Here is a listing; work out how many of its lines contain the word "igreater", and state only that number.

Content starts

NADHtocytochromeless thanigreater thanboless than/igreater thanoxidaseelectrontransfer
1. NADH-DEHYDROG-A-RXN:NADH dehydrogenase (ubiquinone), EC 1.6.5.3
   NADH [mitochondrion] + 5 H+ [mitochondrion] + UBIQUINONE [mitochondrion innermembrane interacting with cristal space] -> NAD [mitochondrion] + 4 H+ [mitochondrial intermembrane space] + UBIQUINOL [mitochondrion innermembrane interacting with cristal space]
   Genes: Glyma.03G214500 or Glyma.05G134900 or Glyma.18G100900 or Glyma.08G011600 or Glyma.02G003300 or Glyma.19G081000 or Glyma.11G214800 or Glyma.15G006400 or Glyma.U040900 or Glyma.20G110900 or Glyma.02G166300 or Glyma.10G098500 or Glyma.10G128100 or Glyma.17G186100 or Glyma.18G155600 or Glyma.13G196500 or Glyma.06G030700 or Glyma.13G241500 or Glyma.11G146100 or Glyma.11G235100 or Glyma.01G228400 or Glyma.15G187800 or Glyma.08G090100 or Glyma.15G231900 or Glyma.U041500 or Glyma.15G188000 or Glyma.14G093400 or Glyma.13G196600 or Glyma.18G262700 or Glyma.10G104100 or Glyma.04G050600 or Glyma.06G051400 or Glyma.12G090500 or Glyma.01G172300 or Glyma.11G070900 or Glyma.15G071900 or Glyma.10G005500 or Glyma.13G193600 or Glyma.U008600 or Glyma.05G106100 or Glyma.17G185800 or Glyma.09G129000 or Glyma.U041400 or Glyma.05G236100 or Glyma.01G101600 or Glyma.14G103300 or Glyma.05G204300 or Glyma.05G147300 or Glyma.11G011200 or Glyma.18G041700 or Glyma.19G211200 or Glyma.15G187600 or Glyma.04G030800 or Glyma.10G277900
2. NADH-DEHYDROG-A-RXN:NADH dehydrogenase (ubiquinone), EC 1.6.5.3
   NADH [mitochondrion] + UBIQUINONE [mitochondrion innermembrane interacting with inter membrane space] + 5 H+ [mitochondrion] -> UBIQUINOL [mitochondrion innermembrane interacting with inter membrane space] + NAD [mitochondrion] + 4 H+ [cytoplasm]
   Genes: Glyma.03G214500 or Glyma.05G134900 or Glyma.18G100900 or Glyma.08G011600 or Glyma.02G003300 or Glyma.19G081000 or Glyma.11G214800 or Glyma.15G006400 or Glyma.U040900 or Glyma.20G110900 or Glyma.02G166300 or Glyma.10G098500 or Glyma.10G128100 or Glyma.17G186100 or Glyma.18G155600 or Glyma.13G196500 or Glyma.06G030700 or Glyma.13G241500 or Glyma.11G146100 or Glyma.11G235100 or Glyma.01G228400 or Glyma.15G187800 or Glyma.08G090100 or Glyma.15G231900 or Glyma.U041500 or Glyma.15G188000 or Glyma.14G093400 or Glyma.04G030700 or Glyma.07G130200 or Glyma.13G196600 or Glyma.18G262700 or Glyma.10G104100 or Glyma.04G050600 or Glyma.06G051400 or Glyma.12G090500 or Glyma.01G172300 or Glyma.11G070900 or Glyma.15G071900 or Glyma.10G005500 or Glyma.13G193600 or Glyma.U008600 or Glyma.05G106100 or Glyma.08G104300 or Glyma.17G185800 or Glyma.09G129000 or Glyma.U041400 or Glyma.05G236100 or Glyma.01G101600 or Glyma.14G103300 or Glyma.05G204300 or Glyma.05G147300 or Glyma.11G011200 or Glyma.18G041700 or Glyma.19G211200 or Glyma.15G187600 or Glyma.04G030800 or Glyma.10G277900

mevalonatepathway
1. ACETYL-COA-ACETYLTRANSFER-RXN:Acetyl-CoA C-acetyltransferase, EC 2.3.1.9
   CO-A + ACETOACETYL-COA -> 2 ACETYL-COA  (peroxisome)

polyhydroxybutyratebiosynthesis
1. ACETYL-COA-ACETYLTRANSFER-RXN:Acetyl-CoA C-acetyltransferase, EC 2.3.1.9
   CO-A + ACETOACETYL-COA -> 2 ACETYL-COA  (peroxisome)

glycinebiosynthesisIII
1. ALANINE--GLYOXYLATE-AMINOTRANSFERASE-RXN:Alanine--glyoxylate aminotransferase, EC 2.6.1.44
   Glyoxalate + L-ALPHA-ALANINE -> Pyruvate + Glycine  (peroxisome)
   Genes: Glyma.18G116900 or Glyma.11G235900 or Glyma.08G302600 or Glyma.09G278300 or Glyma.10G122900

methylerythritolphosphatepathway
1. RXN0-884:NIL, EC 1.17.1.2
   2 H+ + 2 Reduced_ferredoxins + 0.79 HYDROXY-METHYL-BUTENYL-DIP + 0.21 HYDROXY-METHYL-BUTENYL-DIP -> 0.79 CPD-4211 + H2O + 0.21 CPD-4211 + 2 Oxidized_ferredoxins  (plastid)
   Genes: Glyma.12G046000
2. ISPH2-RXN:NIL, EC 1.17.1.2
   2 H+ + 2 Reduced_ferredoxins + 0.79 HYDROXY-METHYL-BUTENYL-DIP + 0.21 HYDROXY-METHYL-BUTENYL-DIP -> 0.79 DELTA3-ISOPENTENYL-PP + 0.21 DELTA3-ISOPENTENYL-PP + H2O + 2 Oxidized_ferredoxins  (plastid)
   Genes: Glyma.12G046000

glycogenbiosynthesisI(fromADP-D-Glucose)
1. GLUC1PADENYLTRANS-RXN:Glucose-1-phosphate adenylyltransferase, EC 2.7.7.27
   0.45 H+ + 0.1 aATP + GLC-1-P + 0.9 ATP -> 0.55 PPi + 0.45 bPPI + ADP-D-GLUCOSE  (plastid)
   Genes: Glyma.04G011900 or Glyma.17G015600 or Glyma.04G030300 or Glyma.12G042400 or Glyma.11G116600 or Glyma.19G223100 or Glyma.14G009300 or Glyma.17G252500 or Glyma.14G072500 or Glyma.06G030400 or Glyma.03G226100 or Glyma.06G011700
2. GLYCOGENSYN-RXN:Starch (bacterial glycogen) synthase, EC 2.4.1.21
   ADP-D-GLUCOSE -> 0.8 ADP + 0.2 aADP + 0.8 H+ + STARCH  (plastid)
   Genes: Glyma.14G120500 or Glyma.01G019100 or Glyma.13G204700 or Glyma.04G235200 or Glyma.07G260500 or Glyma.13G062700 or Glyma.10G127300 or Glyma.19G022900 or Glyma.06G129400 or Glyma.15G108000 or Glyma.14G143800 or Glyma.18G260100 or Glyma.09G203700

fructandegradation
1. RXN-1841:NIL, EC 3.2.1.80
   H2O + FRUCTAN -> FRU  (vacuole)
   Genes: Glyma.14G096600 or Glyma.17G227800 or Glyma.16G175800 or Glyma.14G096200

glycolateandglyoxylatedegradationII
1. MALSYN-RXN:NIL, EC 2.3.3.9
   ACETYL-COA + Glyoxalate + H2O -> H+ + CO-A + L-Malate  (peroxisome)
   Genes: Glyma.17G128000 or Glyma.17G128100 or Glyma.05G045900

less thanigreater thanmyoless than/igreater than-inositolbiosynthesis
1. MYO-INOSITOL-1-PHOSPHATE-SYNTHASE-RXN:myo-inositol-1-phosphate synthase, EC 5.5.1.4
   GLC-6-P -> 1-L-MYO-INOSITOL-1-P  (cytoplasm)
   Genes: Glyma.05G180600 or Glyma.11G238800 or Glyma.18G018600 or Glyma.08G138200
2. MYO-INOSITOL-1OR-4-MONOPHOSPHATASE-RXN:Myo-inositol-1(or 4)-monophosphatase, EC 3.1.3.25
   1-L-MYO-INOSITOL-1-P + H2O + 0.3 H+ -> 0.7 Pi + 0.3 aPi + MYO-INOSITOL  (cytoplasm)
   Genes: Glyma.07G266200 or Glyma.09G011100

ureadegradationII
1. UREASE-RXN:Urease, EC 3.5.1.5
   H2O + Urea + 2 H+ -> CARBON-DIOXIDE + 2 NH3  (cytoplasm)
   Genes: Glyma.11G248700

tetrapyrrolebiosynthesisI
1. GLURS-RXN:Glutamate--tRNA ligase, EC 6.1.1.17
   0.35 aATP + H+ + GLT_tRNAs + L-Glutamate + 0.65 ATP -> 0.65 PPi + 0.35 aPPI + Charged GLT tRNAs + AMP  (cytoplasm)

4-aminobutyratedegradationI
1. GABATRANSAM-RXN:4-aminobutyrate aminotransferase, EC 2.6.1.19
   2-KETOGLUTARATE + 4-AMINO-BUTYRATE -> L-Glutamate + SUCC-S-ALD  (mitochondrion)
   Genes: Glyma.12G022300 or Glyma.11G096200 or Glyma.03G057900
2. SUCCINATE-SEMIALDEHYDE-DEHYDROGENASE-RXN:Succinate-semialdehyde dehydrogenase, EC 1.2.1.24
   SUCC-S-ALD + H2O + NAD -> NADH + 2 H+ + Succinate  (mitochondrion)
   Genes: Glyma.14G019500 or Glyma.08G163700 or Glyma.03G052700 or Glyma.15G263500

CDP-diacylglycerolbiosynthesisII
1. 1-ACYLGLYCEROL-3-P-ACYLTRANSFER-RXN:1-acylglycerol-3-phosphate O-acyltransferase, EC 2.3.1.51
   Fatty-acid-ACP + ACYL-SN-GLYCEROL-3P -> ACP + L-PHOSPHATIDATE  (plastid)
   Genes: Glyma.03G062900
2. GLYC3PDEHYDROGBIOSYN-RXN:Glycerol-3-phosphate dehydrogenase (NAD(P)+), EC 1.1.1.94
   DIHYDROXY-ACETONE-PHOSPHATE + H+ + NADH -> GLYCEROL-3P + NAD  (cytoplasm)

hypoglycinbiosynthesis
1. THREDEHYD-RXN:Threonine dehydratase, EC 4.3.1.19
   L-Threonine -> 2-OXOBUTANOATE + NH3  (plastid)
   Genes: Glyma.10G064000 or Glyma.13G148600

GDP-mannosemetabolism
1. MANNPISOM-RXN:Mannose-6-phosphate isomerase, EC 5.3.1.8
   FRUCTOSE-6P <-> MANNOSE-6P  (cytoplasm)
   Genes: Glyma.18G296300 or Glyma.08G365900 or Glyma.19G049300 or Glyma.13G045700
2. 2.7.7.13-RXN:Mannose-1-phosphate guanylyltransferase
   MANNOSE-1P + 0.35 aGTP + 0.65 GTP + H+ -> 0.65 PPi + GDP-MANNOSE + 0.35 aPPI  (cytoplasm)
   Genes: Glyma.18G034400 or Glyma.06G186400 or Glyma.11G223500

mannitoldegradationII
1. MANNPISOM-RXN:Mannose-6-phosphate isomerase, EC 5.3.1.8
   FRUCTOSE-6P <-> MANNOSE-6P  (cytoplasm)
   Genes: Glyma.18G296300 or Glyma.08G365900 or Glyma.19G049300 or Glyma.13G045700

D-mannosedegradation
1. MANNPISOM-RXN:Mannose-6-phosphate isomerase, EC 5.3.1.8
   FRUCTOSE-6P <-> MANNOSE-6P  (cytoplasm)
   Genes: Glyma.18G296300 or Glyma.08G365900 or Glyma.19G049300 or Glyma.13G045700

ascorbatebiosynthesisI(L-galactosepathway)
1. MANNPISOM-RXN:Mannose-6-phosphate isomerase, EC 5.3.1.8
   FRUCTOSE-6P <-> MANNOSE-6P  (cytoplasm)
   Genes: Glyma.18G296300 or Glyma.08G365900 or Glyma.19G049300 or Glyma.13G045700
2. 2.7.7.13-RXN:Mannose-1-phosphate guanylyltransferase
   MANNOSE-1P + 0.35 aGTP + 0.65 GTP + H+ -> 0.65 PPi + GDP-MANNOSE + 0.35 aPPI  (cytoplasm)
   Genes: Glyma.18G034400 or Glyma.06G186400 or Glyma.11G223500

salvagepathwaysofpyrimidineribonucleotides
1. CDPKIN-RXN:NIL, EC 2.7.4.6
   0.79 CTP + 0.2 aADP + 0.8 ADP + 0.21 CTP <-> 0.1 H+ + 0.9 ATP + 0.1 aATP + 0.79 CDP + 0.21 CDP  (plastid)
   Genes: Glyma.17G127400 or Glyma.05G045200
2. CDPKIN-RXN:NIL, EC 2.7.4.6
   0.21 CDP + 0.9 ATP + 0.1 H+ + 0.1 aATP + 0.79 CDP -> 0.8 ADP + 0.79 CTP + 0.2 aADP + 0.21 CTP  (mitochondrion)

vitaminEbiosynthesis
1. 4-HYDROXYPHENYLPYRUVATE-DIOXYGENASE-RXN:NIL, EC 1.13.11.27
   0.47 P-HYDROXY-PHENYLPYRUVATE + 0.53 P-HYDROXY-PHENYLPYRUVATE + OXYGEN-MOLECULE -> CARBON-DIOXIDE + 0.08 HOMOGENTISATE + 0.39 H+ + 0.92 Homogentisate  (cytoplasm)
   Genes: Glyma.14G180200 or Glyma.02G284600 or Glyma.14G030400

Content ends

REPLY TO THE EXERCISE ::
2